→ Your goal: Once you have located the line containing "Column: ADVS-11-2404904-s002.docx-3-Human_Gene" in the material below, return it exactly along with each line after it through the line containing "Column: ADVS-11-2404904-s001.xlsx-FC_5_FDR_0_001_PPI-symbol".

***** Task material

Paper: PMC11515916
Source: Rummagene, which extracts columns of genes from supplementary tables. Genes are given as human symbols even where the study used another organism, and not in the table's order.

Column: ADVS-11-2404904-s002.docx-3-Human_Gene
Genes (16): ANGPTL4 CCL5 CD44 CLDN2 CXCL1 FGF5 GAPDH GLI2 KMT2A KMT2C MMP1 PDK1 PTHLH SETD7 SNAI1 ZNF8

Column: ADVS-11-2404904-s001.xlsx-FC_5_FDR_0_001_PPI-symbol
Genes (1817): AATF ABCA1 ABCD3 ABCE1 ABCF1 ABCF2 ABHD12 ABLIM1 ABLIM3 ABT1 ACADM ACIN1 ACOT9 ACSL3 ACTBL2 ACTL6A ACTN1 ACTN4 ACTR1A ACTR2 ACTR3 ADAM10 ADAMTS17 ADAR ADNP AFF4 AFG2A AFG3L2 AGK AGO1 AGO2 AGO3 AGPS AGRN AHCY AHNAK AIFM1 AIMP2 AKAP17A AKAP8 AKAP8L AKR1B1 ALDH18A1 ALDH1B1 ALDH3A2 ALDH5A1 ALDH7A1 ALDOA ALKBH5 ALMS1 ALYREF AMMECR1L ANGPTL4 ANK2 ANKRD11 ANLN ANXA1 ANXA6 AP1M1 AP2A1 AP2A2 AP2B1 AP2M1 AP2S1 API5 APMAP APOA1 APOB APOBEC3B APOC3 APOE APP AQR ARCN1 ARF4 ARG1 ARGLU1 ARHGAP21 ARHGAP31 ARHGAP32 ARHGDIA ARHGEF17 ARHGEF2 ARL1 ARMCX1 ARMCX3 ARPC1B ARPC2 ARPC4 ASPH ATAD2 ATAD3A ATAD3B ATAT1 ATL3 ATP1A1 ATP2A2 ATP5F1A ATP5F1B ATP5F1C ATP5F1D ATP5MF ATP5PB ATP5PO ATXN2 ATXN2L AUNIP AURKA AURKB AXL AZGP1 B3GALT6 BAG2 BAG3 BAG4 BAIAP2 BANF1 BASP1 BAZ1A BAZ1B BBX BCAS2 BCLAF1 BIN3 BIRC2 BLM BMP10 BMP2K BMS1 BOP1 BRD9 BRIX1 BSG BTBD1 BTBD2 BTN1A1 BUB3 BUD13 BUD31 BYSL C11orf98 C1QBP C1orf35 C3 C6orf132 CAAP1 CACNA1S CACTIN CACYBP CAD CALCOCO2 CALML5 CALR CALU CAMK2D CAMK2G CANX CAP1 CAPRIN1 CAPZA1 CAPZA2 CAPZB CASC3 CASP14 CAV1 CAVIN1 CAVIN2 CAVIN3 CBLL1 CBX3 CBX4 CBX5 CBX8 CBY2 CCAR2 CCBE1 CCDC102A CCDC120 CCDC137 CCDC34 CCDC47 CCDC59 CCDC86 CCDC9 CCDC9B CCN1 CCN2 CCNL1 CCNT1 CCSER2 CCT2 CCT3 CCT4 CCT5 CCT6A CCT7 CCT8 CD2BP2 CD44 CD58 CDC27 CDC37 CDC40 CDC5L CDC73 CDCA7L CDCA8 CDIPT CDK1 CDK12 CDK13 CDK9 CDKN2AIP CDSN CDYL CEBPZ CENATAC CENPB CENPU CENPV CEP170 CFAP20 CFL1 CGAS CGGBP1 CHAMP1 CHCHD3 CHD1 CHD1L CHD2 CHD3 CHD4 CHERP CHLSN CHMP4B CHTOP CIMIP5 CIRBP CIRSR CIT CKAP2 CKAP4 CKAP5 CKB CLASP1 CLASP2 CLIC1 CLINT1 CLK1 CLK2 CLK3 CLK4 CLTA CLTC CLUH CMAS CMSS1 CMTR1 CNBP CNKSR3 CNN2 CNN3 CNP COBL COIL COL13A1 COL8A1 COLGALT1 COP1 COPA COPB1 COPB2 COPE CORO1C CORO2A CORO2B CPEB4 CPSF1 CPSF4 CPSF6 CPSF7 CPT1A CRIM1 CRIP2 CRNKL1 CS CSDE1 CSNK1G3 CSRP1 CSRP2 CSTA CSTB CSTF1 CSTF3 CTDSPL2 CTNND1 CTPS1 CTR9 CTSA CTSB CTSZ CTTN CUL1 CWC22 CWC25 CYC1 CYLD DAP3 DAPK3 DARS1 DAZAP1 DBN1 DBR1 DCAF13 DCAF7 DCD DCTN4 DDB1 DDOST DDX1 DDX10 DDX17 DDX18 DDX21 DDX23 DDX24 DDX27 DDX28 DDX31 DDX39A DDX39B DDX41 DDX42 DDX46 DDX47 DDX49 DDX5 DDX50 DDX51 DDX52 DDX54 DDX55 DDX56 DDX6 DDX60L DEF6 DERL1 DGAT1 DHCR24 DHCR7 DHRS7B DHX15 DHX16 DHX30 DHX33 DHX35 DHX36 DHX37 DHX38 DHX57 DHX8 DHX9 DIABLO DIMT1 DIS3 DKC1 DLST DMAP1 DMBT1 DNAJA1 DNAJA2 DNAJA3 DNAJB11 DNAJB12 DNAJB6 DNAJC10 DNAJC13 DNAJC16 DNAJC19 DNAJC9 DNMT1 DNTTIP2 DPF2 DPM1 DRG1 DROSHA DSC1 DSC3 DSG1 DSG2 DSP DTX2 DUSP11 DYNC1I2 DYRK1A EBNA1BP2 ECH1 ECM1 ECT2 EDIL3 EED EEF1A2 EEF1B2 EEF1D EEF1G EEF2 EFHD2 EFTUD2 EGFL7 EGLN1 EHD1 EIF2AK2 EIF2B4 EIF2S1 EIF2S2 EIF3A EIF3B EIF3D EIF3E EIF3F EIF3I EIF3K EIF3L EIF4A1 EIF4A3 EIF4B EIF4E EIF4E2 EIF4G1 EIF5B EIF6 ELAVL1 ELOA ELOB ELOC EMD EMG1 ENO1 EPHA2 EPRS1 ERBIN ERC1 ERCC3 ERH ERLIN1 ESF1 ESS2 ESYT1 ESYT2 EWSR1 EXD2 EXOSC1 EXOSC10 EXOSC2 EXOSC3 EXOSC4 EXOSC5 EXOSC6 EXOSC7 EXOSC8 EXOSC9 EXT2 EZH2 F2 FABP5 FADS2 FAM111A FAM120A FAM120B FAM168A FAM76B FAM91A1 FAR1 FARSA FASN FAU FBL FBLL1 FBXO11 FBXO28 FBXO5 FEN1 FGG FHL2 FHL3 FIP1L1 FIZ1 FKBP8 FLG FLG2 FLII FLNA FLNB FLNC FLOT1 FLOT2 FMR1 FRG1 FRMD4A FRMD6 FSCN1 FTH1 FTL FTSJ3 FUBP1 FUBP3 FUS FXR1 FXR2 FYTTD1 G3BP1 G3BP2 GADD45GIP1 GALNT3 GANAB GAPDH GAPDHS GAR1 GATAD2A GATAD2B GDI2 GEM GEN1 GFM2 GFPT1 GGA2 GGCT GIGYF2 GLI4 GLYR1 GNA11 GNAI2 GNAI3 GNAO1 GNL2 GNL3 GNL3L GOT2 GPATCH2L GPATCH4 GPBP1L1 GPI GPRC5A GRN GRSF1 GRWD1 GTF2H1 GTF2H4 GTF2I GTF3C2 GTF3C3 GTPBP2 GTPBP4 GUCD1 H1-0 H1-10 H4C1 HACD3 HADHA HADHB HASPIN HCFC1 HDAC1 HDAC2 HEATR1 HELLS HERC2 HIC2 HIVEP2 HLA-C HLTF HMG20A HMGA1 HMMR HNRNPA0 HNRNPA2B1 HNRNPA3 HNRNPAB HNRNPC HNRNPD HNRNPDL HNRNPF HNRNPH1 HNRNPH2 HNRNPH3 HNRNPK HNRNPL HNRNPM HNRNPR HNRNPU HNRNPUL1 HNRNPUL2 HP1BP3 HPRT1 HRNR HS2ST1 HSD17B11 HSD17B12 HSD17B4 HSP90AA1 HSP90AB1 HSP90B1 HSPA1L HSPA4 HSPA5 HSPA6 HSPA8 HSPA9 HSPB1 HSPD1 HSPE1 HSPH1 HTATSF1 HTRA2 IDH3B IFI16 IGF2BP2 IGF2BP3 IGFBP1 IGFBP3 IGFBP7 IGLL5 IK IKBIP IKZF5 ILF2 ILF3 IMMT IMP3 IMP4 IMPDH2 INCENP INTS6 IPO4 IPO5 IQGAP1 IRS1 ISG15 ISG20L2 ISY1 ITIH2 JCHAIN JUP KANK2 KARS1 KAT7 KCNAB2 KCTD6 KDELR1 KDELR2 KDM1A KDM2A KEAP1 KHDRBS1 KHDRBS3 KHSRP KIAA1671 KIF14 KIF18A KIF18B KIF20A KIF22 KIF23 KIF2A KIF2C KIFC1 KLF10 KLF12 KLF13 KLF16 KLF3 KLF4 KLF5 KLF6 KLHL12 KNOP1 KNSTRN KPNA2 KPNB1 KPRP KRI1 KRR1 KRT1 KRT14 KRT16 KRT17 KRT18 KRT19 KRT2 KRT5 KRT6A KRT6B KRT6C KRT7 KRT72 KRT77 KRT78 KRT8 KRT80 KRT9 KTN1 LACTB LAMA5 LAMB1 LAMB2 LAMB3 LAMC1 LAMC2 LAMTOR1 LARP1 LARP4 LARP4B LARP7 LAS1L LASP1 LBR LDHA LDHB LEMD2 LEMD3 LENG8 LETMD1 LGALS1 LGALS3BP LGALS8 LIG3 LIMA1 LIMCH1 LIMD1 LIMS1 LLPH LMF2 LMNA LMNB1 LMNB2 LMO7 LOXL2 LPCAT1 LPL LPP LRPPRC LRRC59 LRRC7 LRRFIP2 LSG1 LSM12 LSM14A LSM2 LSM8 LTV1 LUC7L LUC7L2 LUC7L3 LUZP1 LYAR MACROH2A1 MAD2L1 MAGEB2 MAGT1 MAK16 MAP1B MAP3K20 MAP7D1 MAP7D3 MARCKS MARK2 MARK3 MAT2A MATR3 MAZ MBD3 MBNL1 MBOAT7 MCM5 MCM7 MCOLN1 MCRIP2 MCRS1 MDH2 MEAF6 MED1 MED4 MELK MEN1 METAP2 METTL17 MFAP1 MFGE8 MGST3 MISP MKI67 MKRN2 MLLT1 MMP14 MOGS MORC2 MOV10 MPG MPHOSPH10 MPHOSPH6 MPLKIP MPRIP MRE11 MRM3 MRPL11 MRPL14 MRPL16 MRPL22 MRPL37 MRPL38 MRPL4 MRPL54 MRPL58 MRPS12 MRPS14 MRPS15 MRPS22 MRPS23 MRPS26 MRPS27 MRPS34 MRPS7 MRTO4 MSH2 MSH6 MSI2 MSMO1 MSN MT-CO2 MTA2 MTCH1 MTCH2 MTDH MTHFD1 MTPAP MTREX MVP MYADM MYBBP1A MYCBP MYEF2 MYH10 MYH11 MYH14 MYH9 MYL6 MYL6B MYO18A MYO1B MYO1C MYO1E MYO6 N4BP2 NACA NADK NAMPT NAP1L1 NAT10 NCAPD3 NCAPG2 NCBP1 NCBP2 NCBP3 NCKAP1 NCLN NCOA5 NDE1 NDUFA10 NDUFA13 NDUFA9 NDUFB10 NDUFB11 NDUFB4 NDUFS3 NDUFS5 NEURL4 NEXN NFX1 NFXL1 NGDN NHP2 NIFK NIP7 NIPSNAP1 NKRF NLE1 NME1 NME7 NMNAT1 NOB1 NOC2L NOC3L NOC4L NOL10 NOL11 NOL6 NOL7 NOL9 NOLC1 NOM1 NONO NOP14 NOP16 NOP2 NOP53 NOP56 NOP58 NOP9 NOSIP NPM1 NR2F2 NRP1 NSA2 NSD2 NSDHL NSRP1 NT5E NUCLEOLIN NUDT16L1 NUDT21 NUFIP2 NUMA1 NUMB NUP153 NUP42 NUP93 NUSAP1 NVL NXF1 OAT OCIAD2 OMG OSBPL10 OSBPL11 OSBPL9 OTUD4 OTX1 OVCH1 P4HA1 P4HA2 P4HB PA2G4 PABPC1 PABPC4 PABPN1 PAF1 PAICS PAK1IP1 PALM2AKAP2 PAM16 PAN3 PARL PARN PARP1 PARP12 PARP2 PARS2 PAXBP1 PBRM1 PCBP1 PCBP2 PCDH20 PCDHGA7 PCF11 PCMT1 PCNA PDCD11 PDCD6IP PDHB PDIA3 PDIA4 PDIA6 PDLIM2 PDLIM4 PDLIM5 PDLIM7 PDS5A PDS5B PDZD11 PEBP1 PELP1 PERP PES1 PFKP PFN1 PGAM1 PGAM5 PGK1 PHB1 PHB2 PHC2 PHF10 PHF14 PHF3 PHF6 PHF8 PHGDH PHIP PHLDB2 PHRF1 PI4K2B PINX1 PIP PIP5K1A PKM PKP2 PKP3 PLAT PLAU PLCD3 PLEC PLEKHA5 PLEKHA6 PLK1 PLOD1 PLOD2 PLP2 PLRG1 PLS1 PNN PNO1 PNPLA6 PNPT1 POGZ POLD3 POLDIP2 POLDIP3 POLR1A POLR1B POLR1C POLR1E POLR1G POLR2A POLR2B POLR2C POLR2E POLR2H POLR2I POLRMT POM121 POM121C POP1 POP4 POP5 PPA1 PPAN PPHLN1 PPIB PPIE PPIG PPIH PPIL1 PPIL2 PPIL3 PPIL4 PPM1F PPP1CA PPP1CB PPP1CC PPP1R10 PPP1R12A PPP2R1A PPP2R3A PPWD1 PRC1 PRDX2 PRDX3 PRDX4 PRDX6 PRH1 PRKCSH PRKDC PRKRA PRMT1 PRNP PROSER2 PRP4K PRPF19 PRPF3 PRPF31 PRPF38A PRPF38B PRPF4 PRPF40A PRPF6 PRPF8 PRR11 PRR14 PRRC2A PRRC2B PRRC2C PRSS3 PSAP PSIP1 PSMA2 PSMA3 PSMA4 PSMA5 PSMA6 PSMB1 PSMB2 PSMB4 PSMB5 PSMC1 PSMC2 PSMC5 PSMD11 PSMD13 PSMD14 PSMD2 PSMD3 PSMD7 PSME3 PSPC1 PTBP1 PTBP3 PTDSS1 PTGES2 PTPN1 PUF60 PUM3 PURA PURB PWP1 PWP2 PXN PYGL QPCTL R3HDM1 RAB10 RAB11FIP5 RAB13 RAB18 RAB34 RAB35 RAB7A RACGAP1 RACK1 RAE1 RAI1 RAI14 RALY RAMAC RAN RANBP2 RANGAP1 RAP1GDS1 RARS1 RAVER1 RBBP4 RBBP6 RBBP7 RBBP8 RBM10 RBM12B RBM14 RBM15 RBM15B RBM17 RBM19 RBM22 RBM25 RBM27 RBM28 RBM3 RBM34 RBM39 RBM4 RBM42 RBM45 RBM4B RBM5 RBM6 RBM7 RBM8A RBMS2 RBMX RBMX2 RBMXL1 RCC1 RCL1 RCN1 RCN2 RCOR1 RCOR3 RECQL5 REEP4 REPIN1 REPS1 RER1 REXO4 RFC1 RFC2 RFC3 RFC4 RFC5 RFTN1 RHEB RHOBTB3 RHOG RIF1 RING1 RIOK2 RIOX1 RIOX2 RMP64 RNF114 RNF2 RNF20 RNH1 RNMT RNPS1 ROCK1 ROCK2 RP9 RPA1 RPA2 RPA3 RPE RPF1 RPF2 RPL10A RPL11 RPL12 RPL13 RPL13A RPL14 RPL15 RPL17 RPL18 RPL18A RPL19 RPL21 RPL22 RPL22L1 RPL23 RPL23A RPL24 RPL26 RPL26L1 RPL27 RPL27A RPL28 RPL29 RPL3 RPL30 RPL31 RPL32 RPL34 RPL35 RPL35A RPL36 RPL36A RPL36AL RPL37A RPL38 RPL4 RPL5 RPL6 RPL7 RPL7A RPL7L1 RPL8 RPL9 RPLP1 RPLP2 RPN1 RPN2 RPP30 RPP38 RPP40 RPS10 RPS11 RPS12 RPS13 RPS14 RPS15 RPS15A RPS16 RPS17 RPS18 RPS19 RPS19BP1 RPS2 RPS20 RPS23 RPS24 RPS25 RPS27 RPS27L RPS29 RPS3 RPS3A RPS4X RPS5 RPS6 RPS7 RPS8 RPS9 RPSA RRAS2 RRBP1 RRP1 RRP12 RRP15 RRP1B RRP36 RRP7A RRP8 RRP9 RRS1 RSBN1 RSF1 RSL1D1 RSL24D1 RSRC1 RTCB RTF2 RTKN RTN4 RTRAF RUVBL1 RUVBL2 RXRB S100A7 S100A8 S100A9 SACK1D SAFB SAFB2 SAMD4A SAMHD1 SAP18 SAP30BP SART1 SART3 SAV1 SBSN SCAF1 SCAF11 SCAF4 SCAF8 SCAMP3 SCAND1 SCARF1 SCARF2 SCCPDH SCNM1 SDAD1 SDCBP SDE2 SDF2 SDHA SEC13 SEC16A SEC23A SEC23B SEC61B SEH1L SEMA7A SENP1 SENP3 SERBP1 SERPINB12 SERPINB3 SERPINE1 SERPINH1 SF1 SF3A1 SF3A2 SF3A3 SF3B1 SF3B2 SF3B3 SF3B4 SF3B5 SF3B6 SFPQ SFXN1 SFXN3 SGPL1 SH3BGRL2 SHB SHMT1 SHMT2 SINHCAF SIPA1L1 SIPA1L3 SKI SKIL SKP1 SLAIN2 SLC16A3 SLC1A5 SLC25A1 SLC25A10 SLC25A11 SLC25A12 SLC25A13 SLC25A24 SLC25A3 SLC25A32 SLC25A4 SLC25A5 SLC25A6 SLC2A1 SLC3A2 SLTM SLU7 SLX9 SMAD2 SMAD3 SMAD4 SMARCA1 SMARCA2 SMARCA4 SMARCA5 SMARCD2 SMC1A SMC2 SMC3 SMCHD1 SMG6 SMN1 SMNDC1 SMTN SMU1 SNAI1 SNAP23 SNAPC1 SND1 SNIP1 SNRNP200 SNRNP40 SNRNP70 SNRPA SNRPA1 SNRPB2 SNRPC SNRPD1 SNRPD2 SNRPD3 SNRPE SNTB2 SNU13 SNW1 SOAT1 SOD2 SON SORBS2 SP1 SP110 SP2 SP3 SPAG5 SPATA2 SPATS2 SPATS2L SPCS2 SPECC1 SPECC1L SPEN SPOP SPOPL SPOUT1 SPP2 SPTAN1 SPTBN1 SPTBN4 SQOR SQSTM1 SRBD1 SREK1 SRFBP1 SRP14 SRP68 SRP72 SRP9 SRPK1 SRPRA SRPRB SRRM1 SRRM2 SRRT SRSF1 SRSF10 SRSF11 SRSF2 SRSF3 SRSF4 SRSF5 SRSF6 SRSF7 SRSF8 SRSF9 SSB SSBP1 SSR1 SSR3 SSR4 SSRP1 STARD13 STAU1 STAU2 STIP1 STK3 STK4 STON2 STRAP STRBP STT3A STT3B SUB1 SUGP2 SUN1 SUN2 SUPT16H SUPV3L1 SURF4 SURF6 SUZ12 SVIL SYCP1 SYF2 SYNCRIP SYNPO SYPL1 TAB1 TAF15 TAF1A TAF1B TAF1C TAF2 TAGLN2 TARDBP TASOR TASOR2 TBC1D4 TBK1 TBL2 TBL3 TCERG1 TCF20 TCHP TCOF1 TCP1 TDRD3 TECR TEFM TENT4A TENT4B TERF2 TERF2IP TEX10 TFAM TFB1M TFG TFIP11 TFRC TGFB1 TGFB2 TGFBI TGM2 TGM3 THAP11 THBS1 THOC1 THOC2 THOC3 THOC5 THOC6 THOC7 THRAP3 THUMPD3 TIMM50 TIMP2 TIMP3 TJP2 TKT TMA16 TMCO1 TMED10 TMED5 TMED9 TMEM109 TMEM165 TMEM201 TMEM205 TMEM33 TMEM43 TMEM63B TMOD3 TMPO TMTC3 TNFAIP3 TNIP1 TNRC6A TNRC6B TNS2 TOE1 TOMM22 TOMM40 TOP1 TOP2A TOP2B TOP3B TOR4A TOX4 TP53 TPD52L2 TPI1 TPM1 TPM3 TPM4 TPT1 TPX2 TRA2A TRA2B TRAF1 TRAF2 TRAF3 TRAM1 TRIM14 TRIM25 TRIM26 TRIM27 TRIM28 TRIM39 TRIM41 TRIM47 TRIM56 TRIM8 TRIP12 TRIP6 TRMT1L TSLIG2 TSLIG3A TSLIG3B TSR1 TTC29 TUBA4A TUBAL3 TUBB TUBB3 TUBB4A TUBB4B TUBB6 TUFM TUSC3 TWF1 TWNK TXNDC5 U2AF1 U2AF2 U2SURP UBAP2L UBR4 UBTF UGT8 UHRF1 UPF1 UPF3B UQCC1 UQCRC2 USP10 USP22 USP36 USP39 UTP11 UTP14A UTP15 UTP18 UTP20 UTP25 UTP3 UTP4 UTP6 UTS2 VAMP5 VANGL1 VCP VDAC1 VDAC2 VEGFC VEZF1 VIM VIRMA VRK1 VRK2 VTN WAC WBP11 WBP4 WDR1 WDR11 WDR12 WDR18 WDR26 WDR3 WDR33 WDR36 WDR43 WDR46 WDR5 WDR6 WDR74 WDR75 WDR76 WDR77 WDR82 WDR83 WIZ WNT5B WTAP XAB2 XPNPEP3 XRCC1 XRCC4 XRCC5 XRCC6 XRN2 YBX1 YBX3 YIF1B YJU2B YLPM1 YME1L1 YTHDC1 YTHDC2 YTHDF1 YTHDF2 YTHDF3 YWHAB YWHAE YWHAG YWHAZ YY1 ZBTB11 ZBTB22 ZBTB43 ZBTB7A ZBTB8A ZBTB9 ZC3H11A ZC3H12C ZC3H13 ZC3H14 ZC3H15 ZC3H18 ZC3H7A ZC3H8 ZC3HAV1 ZCCHC10 ZCCHC2 ZCCHC3 ZCCHC4 ZCCHC8 ZCCHC9 ZEB1 ZFP36 ZFP36L1 ZFP36L2 ZFP91 ZFR ZG16B ZIC2 ZKSCAN4 ZKSCAN8 ZMAT2 ZMYND11 ZNF106 ZNF134 ZNF143 ZNF16 ZNF180 ZNF184 ZNF185 ZNF207 ZNF217 ZNF22 ZNF24 ZNF263 ZNF281 ZNF319 ZNF326 ZNF346 ZNF384 ZNF395 ZNF436 ZNF444 ZNF501 ZNF512 ZNF564 ZNF581 ZNF592 ZNF593 ZNF598 ZNF609 ZNF622 ZNF638 ZNF644 ZNF668 ZNF696 ZNF76 ZNF775 ZNF787 ZNF8 ZNF800 ZNF813 ZNHIT6 ZSCAN16 ZSCAN21 ZSCAN25 ZSCAN26 ZSCAN29 ZSCAN30 ZSCAN9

**********

→ Finished task:
Column: ADVS-11-2404904-s002.docx-3-Human_Gene
Genes (16): ANGPTL4 CCL5 CD44 CLDN2 CXCL1 FGF5 GAPDH GLI2 KMT2A KMT2C MMP1 PDK1 PTHLH SETD7 SNAI1 ZNF8

Column: ADVS-11-2404904-s001.xlsx-FC_5_FDR_0_001_PPI-symbol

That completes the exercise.